What you need to do: Reproduce the entries shown below only from the line with "2 H+ + H2O + Allantoate" down to the line with "5. Nitric oxide dioxygenase, EC 1.14.12.17", keeping both end lines and copying each one exactly.

Record set:
One subsystem of Achromobacter xylosoxidans GCA_001275875.1 (cristalzucsd/Achromobacter_xylosoxidans), a genome-scale metabolic model of Achromobacter xylosoxidans: 17 reactions and 18 genes.
The model file names no subsystems; reactions are grouped by the subsystem or pathway that their identifiers have in BiGG, VMH, KEGG or MetaCyc.

1. Allantoinase, EC 3.5.2.5
   H2O + Allantoin -> H+ + Allantoate  (cytoplasm)
   Genes: G_KOQ46177__46__1 [KOQ46177.1]

2. Allantoate amidinohydrolase
   2 H+ + H2O + Allantoate -> Ammonium + S-ureidoglycine + CO2  (cytoplasm)
   Genes: G_KOQ40619__46__1 [KOQ40619.1]

3. Ureidoglycine aminohydrolase
   H2O + S-ureidoglycine -> Ammonium + (-)-Ureidoglycolate  (cytoplasm)

4. Ureidoglycolate hydrolase, EC 3.5.3.19, 3.5.1.116
   2 H+ + H2O + (-)-Ureidoglycolate -> Glyoxylate + 2 Ammonium + CO2  (cytoplasm)

5. Nitric oxide dioxygenase, EC 1.14.12.17
   2 O2 + 2 Nitric oxide + NADPH -> H+ + NADP+ + 2 Nitrate  (cytoplasm)
   Genes: G_KOQ37939__46__1 [KOQ37939.1]

6. Nitrate reductase (NADH), EC 1.7.1.2
   H+ + NADH + Nitrate <-> NAD+ + H2O + Nitrite  (cytoplasm)
   Genes: G_KOQ44057__46__1 [KOQ44057.1] and G_KOQ44057__46__1 [KOQ44057.1]

7. Nitrate reductase (NADH), EC 1.7.1.4
   5 H+ + 3 NADPH + Nitrite <-> Ammonium + 3 NADP+ + 2 H2O  (cytoplasm)
   Genes: G_KOQ45355__46__1 [KOQ45355.1] and G_KOQ45356__46__1 [KOQ45356.1]

8. Nitric oxide dioxygenase, EC 1.14.12.17
   2 O2 + 2 Nitric oxide + NADH -> H+ + NAD+ + 2 Nitrate  (cytoplasm)
   Genes: G_KOQ37939__46__1 [KOQ37939.1]

9. Phenethylamine oxidase, EC 1.4.3.4, 1.4.3.22, 1.4.3.21, 1.4.3.6
   Phenethylamine + H2O + O2 -> Ammonium + Phenylacetaldehyde + Hydrogen peroxide  (periplasm)

10. Urea carboxylase, EC 6.3.4.6
   Urea + ATP + Bicarbonate <-> H+ + ADP + Phosphate + Allophanate  (cytoplasm)
   Genes: G_KOQ38779__46__1 [KOQ38779.1]

11. Allophanate hydrolase, EC 3.5.1.54
   3 H+ + H2O + Allophanate <-> 2 Ammonium + 2 CO2  (cytoplasm)
   Genes: ((G_KOQ43157__46__1 [KOQ43157.1] or G_KOQ43008__46__1 [KOQ43008.1]) and (G_KOQ43007__46__1 [KOQ43007.1] or G_KOQ43156__46__1 [KOQ43156.1])) or G_KOQ38780__46__1 [KOQ38780.1]

12. Nitrate reductase (Ubiquinol-8)
   H2O [periplasm] + Nitrite [periplasm] + Ubiquinone-8 [cytoplasm] <-> Ubiquinol-8 [cytoplasm] + Nitrate [periplasm]

13. Oxamate transcarbamoylase, EC 2.1.3.5
   Phosphate + Oxalureate -> Oxamate + Carbamoyl phosphate  (cytoplasm)
   Genes: G_KOQ43832__46__1 [KOQ43832.1]

14. Carbamate kinase, EC 2.7.2.2
   Ammonium + ATP + CO2 <-> 2 H+ + ADP + Carbamoyl phosphate  (cytoplasm)
   Genes: G_KOQ36722__46__1 [KOQ36722.1]

15. NADH:flavorubredoxin oxidoreductase, EC 1.7.1.14
   H+ + 2 Nitric oxide + NADH -> NAD+ + Nitrous oxide + H2O  (cytoplasm)
   Genes: G_KOQ34004__46__1 [KOQ34004.1] and G_KOQ41977__46__1 [KOQ41977.1]

16. Cyanate aminohydrolase, EC 4.2.1.104
   3 H+ + Cyanate + Bicarbonate -> Ammonium + 2 CO2  (cytoplasm)
   Genes: G_KOQ42970__46__1 [KOQ42970.1]

17. Formamidase, EC 3.5.1.49
   H2O + Formamide -> Ammonium + Formate  (cytoplasm)
   Genes: G_KOQ39989__46__1 [KOQ39989.1]

Genes: G_KOQ46177__46__1, G_KOQ37939__46__1, G_KOQ38779__46__1, G_KOQ43157__46__1, G_KOQ43008__46__1, G_KOQ43007__46__1, G_KOQ43156__46__1, G_KOQ38780__46__1, G_KOQ40619__46__1, G_KOQ43832__46__1, G_KOQ45355__46__1, G_KOQ45356__46__1, G_KOQ36722__46__1, G_KOQ34004__46__1, G_KOQ41977__46__1, G_KOQ42970__46__1, G_KOQ39989__46__1, G_KOQ44057__46__1

Subsystem: Nitrogen metabolism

Reply:
   2 H+ + H2O + Allantoate -> Ammonium + S-ureidoglycine + CO2  (cytoplasm)
   Genes: G_KOQ40619__46__1 [KOQ40619.1]

3. Ureidoglycine aminohydrolase
   H2O + S-ureidoglycine -> Ammonium + (-)-Ureidoglycolate  (cytoplasm)

4. Ureidoglycolate hydrolase, EC 3.5.3.19, 3.5.1.116
   2 H+ + H2O + (-)-Ureidoglycolate -> Glyoxylate + 2 Ammonium + CO2  (cytoplasm)

5. Nitric oxide dioxygenase, EC 1.14.12.17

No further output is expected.